They were known as the elephant and the dove. Diego Rivera was larger than life, expansive, a fervent nationalist, communist and revolutionary, and a painter of giant frescoes on grandiose themes like the birth of Mexico and national identity. Frida Kahlo was physically fragile, a victim of polio as a child and a near-fatal bus accident when she was just 18 that left her body broken. In her later years, she wore a rigid corset to stand and walk, and was often confined by illness to the house where she was born, lived and died, but she was mentally steeled, a revolutionary and feminist before feminism was fashionable and an unflinching painter of inner suffering.
The couple was at the center of Mexico’s intellectual and cultural elite through the middle decades of the 20th century. They married, divorced and remarried in a whorl of turbulent passions – he was a womanizer, she bisexual – that mirrored the conflicts of the times. She once remarked that she’d suffered two disastrous accidents in her life – Rivera being the second. And through it all, they painted.
A long-awaited exhibition of their work, “Frida Kahlo/Diego Rivera: L’Art en Fusion,” at the Musée de l’Orangerie in Paris shows how much they had in common: political engagement, commitment to their art, and love of Mexico and its culture and people.
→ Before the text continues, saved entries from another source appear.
Organism: Xenopus laevis
Source: Alliance of Genome Resources disease annotations
Evidence codes: IEA electronic annotation

Associated genes (16):
- tapbp.L (TAP binding protein (tapasin) L homeolog): implicated via orthology, IEA based on TAPBP (Hsa)
- zap70.L (zeta chain of T cell receptor associated protein kinase 70 L homeolog): implicated via orthology, IEA based on ZAP70 (Hsa)
- rag2.S (recombination activating gene 2 S homeolog): implicated via orthology, IEA based on RAG2 (Hsa)
- rag1.S (recombination activating gene 1 S homeolog): implicated via orthology, IEA based on RAG1 (Hsa)
- ada.S (adenosine deaminase S homeolog): implicated via orthology, IEA based on ADA (Hsa)
- zap70.S (zeta chain of T cell receptor associated protein kinase 70 S homeolog): implicated via orthology, IEA based on ZAP70 (Hsa)
- rfxank.S (regulatory factor X associated ankyrin containing protein S homeolog): implicated via orthology, IEA based on RFXANK (Hsa)
- tapbp.S (TAP binding protein (tapasin) S homeolog): implicated via orthology, IEA based on TAPBP (Hsa)
- ptprc.S (protein tyrosine phosphatase, receptor type C S homeolog): implicated via orthology, IEA based on PTPRC (Hsa)
- il2rg.L (interleukin 2 receptor subunit gamma L homeolog): implicated via orthology, IEA based on IL2RG (Hsa)
- jak3.L (Janus kinase 3 (a protein tyrosine kinase, leukocyte) L homeolog): implicated via orthology, IEA based on JAK3 (Hsa)
- dclre1c.S (DNA cross-link repair 1C S homeolog): implicated via orthology, IEA based on DCLRE1C (Hsa)
- rag1.L (recombination activating gene 1 L homeolog): implicated via orthology, IEA based on RAG1 (Hsa)
- ptprc.L (protein tyrosine phosphatase, receptor type C L homeolog): implicated via orthology, IEA based on PTPRC (Hsa)
- ada.2.S (adenosine deaminase, gene 2 S homeolog): implicated via orthology, IEA based on ADA (Hsa)
- ada.L (adenosine deaminase L homeolog): implicated via orthology, IEA based on ADA (Hsa)

Further genes annotated to more specific terms (23):
- prkdc.L (protein kinase, DNA-activated, catalytic subunit L homeolog)
- ctps1.L (CTP synthase 1 L homeolog)
- bcl11b.L (BCL11B, BAF complex component L homeolog)
- stim1.L (stromal interaction molecule 1 L homeolog)
- foxn1.S (forkhead box N1 S homeolog)
- foxn1.L (forkhead box N1 L homeolog)
- orai2.S (ORAI calcium release-activated calcium modulator 2 S homeolog)
- stim1.S (stromal interaction molecule 1 S homeolog)
- rfxap.S (regulatory factor X associated protein S homeolog)
- orai2.L (ORAI calcium release-activated calcium modulator 2 L homeolog)
- ak2.S (adenylate kinase 2 S homeolog)
- ctps1.S (CTP synthase 1 S homeolog)
- coro1a.S (coronin, actin binding protein, 1A S homeolog)
- lck.L (LCK proto-oncogene, Src family tyrosine kinase L homeolog)
- ciita.L (class II, major histocompatibility complex, transactivator L homeolog)
- tap2.L (transporter 2, ATP-binding cassette, sub-family B (MDR/TAP) L homeolog)
- coro1a.L (coronin, actin binding protein, 1A L homeolog)
- bcl11b.S (BCL11B, BAF complex component S homeolog)
- ak2.L (adenylate kinase 2 L homeolog)
- lck.S (LCK proto-oncogene, Src family tyrosine kinase S homeolog)
- ikbkb.L (inhibitor of kappa light polypeptide gene enhancer in B-cells, kinase beta L homeolog)
- ciita.S (class II, major histocompatibility complex, transactivator S homeolog)
- nhej1.S (non-homologous end joining factor 1 S homeolog)

Disease: severe combined immunodeficiency
A combined T cell and B cell immunodeficiency that is caused by a defect in infection-fighting immune cells resulting in individuals with non-functional immune systems.
Identifier: DOID:627
Synonyms: Bare Lymphocyte Syndrome; bare lymphocyte syndromes; combined T and B cell inborn immunodeficiency; familial reticuloendothelioses; Familial Reticuloendotheliosis; SCID
Parent terms: is a combined immunodeficiency; is a Infant, Newborn, Diseases; is a DNA Repair-Deficiency Disorders
Child terms with annotated genes: MHC class I deficiency (3); Omenn syndrome (4); X-linked severe combined immunodeficiency (1); coronin-1A deficiency (2); reticular dysgenesis (2); T-cell immunodeficiency, congenital alopecia, and nail dystrophy (2); severe combined immunodeficiency 105 (2); severe combined immunodeficiency 124 (1); severe combined immunodeficiency with sensitivity to ionizing radiation (1); severe combined immunodeficiency, autosomal recessive, T cell-negative, B cell-negative, NK cell-positive (3); immunodeficiency 22 (2); immunodeficiency 24 (2); immunodeficiency 48 (2); immunodeficiency 15B (1); immunodeficiency 26 (1); immunodeficiency 10 (2); immunodeficiency 9 (2); immunodeficiency 49 (2); adenosine deaminase deficiency (3); MHC class II deficiency (4)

It shows, too, how far apart they were. He was classically trained, and his work was often monumental and political, but it was insider art – brilliant but derivative, deeply painterly, part of the corpus of European modernism. Hers – often consisting of small, iconic, tortured self-portraits of impenetrable solitude – was autobiographical, stylistically apart, voluntarily naïf.
The exhibition brings their voices together in a two-part contrapuntal fugue with, as an overture, a selection of Rivera’s paintings from his early years in Europe, before he met Kahlo. Influenced by Cezanne and Picasso, his landscapes and Cubist paintings are richly colored and textured, bursting with vibrant personality.
In the space at the entrance dedicated to archival material – photographs, a video and drawings – a small oil painting by Kahlo, “My Grandparents, My Parents and Me,” catches the eye. It’s a pictorial family tree; her mother, Matilde Calderón y González, in her wedding dress with her arm around her husband, looks directly out of the picture, while her father, Guillermo Wilhem Kahlo, looks aside. In front of her father, a young, naked Frida stands in the courtyard of the Blue House, her beloved home. She holds a red ribbon, attached to her maternal and paternal grandparents at the top of the painting.
Kahlo represents herself both as the naked girl and as a fetus in her mother’s womb. On the left of the painting is a Mexican desert landscape with cactuses and prickly pears; on the right, the ocean, leading to Europe. It is a portrait of a life as the heir and prisoner of two worlds.
The outer walls of the central space alternate full-scale reproductions of monumental frescoes by Rivera with his easel-sized paintings, many from the museum collection of his friend and wealthy patron Dolores Olmedo Patiño. There are also some remarkable still lifes by Kahlo that show how Rivera influenced her work over time.
The heart of the show is a blue-colored enclosed central area containing Kahlo’s most iconic works, including perhaps the most famous and disquieting, “La Colonne Brisé,” painted in 1944 during one of her many hospitalizations. The artist depicts herself in the steel corset that she then wore, pierced with nails like the martyred Saint Sebastian. In the background, an earthquake-devastated landscape symbolizes her physical and spiritual pain. She had had three miscarriages, a result of her accident, and painted them in bloody detail.
Yet, for all the anguish, she remained indomitable. Even when bedridden or in a wheelchair, she painted, and photos from that time always show her adorned with her signature headdress, multiple rings and varnished nails. Her zest for life remained intact. Her last painting, “Viva la Vida” (1954), took its name from the inscription she wrote on it. She died soon after, at the age of 47, at home in the Blue House.
During their lifetimes, Rivera was internationally famous, while Kahlo was something of a cult secret outside of Mexico, where many revered her. But in the last 30 years, Kahlo has emerged from the shadows and is now broadly recognized as both a symbol of feminist courage and a genuinely original talent.
Initially scheduled to be shown in 2011 as part of a year of Franco-Mexican cultural exchanges, the exhibition was one of many to be postponed as a result of an ill-tempered and ill-timed diplomatic tiff between the two countries. So, it’s been a long time coming – and if you mean to see it, you may have another wait. The entry lines are long. To catch this show, be prepared to start early and perhaps suffer a little.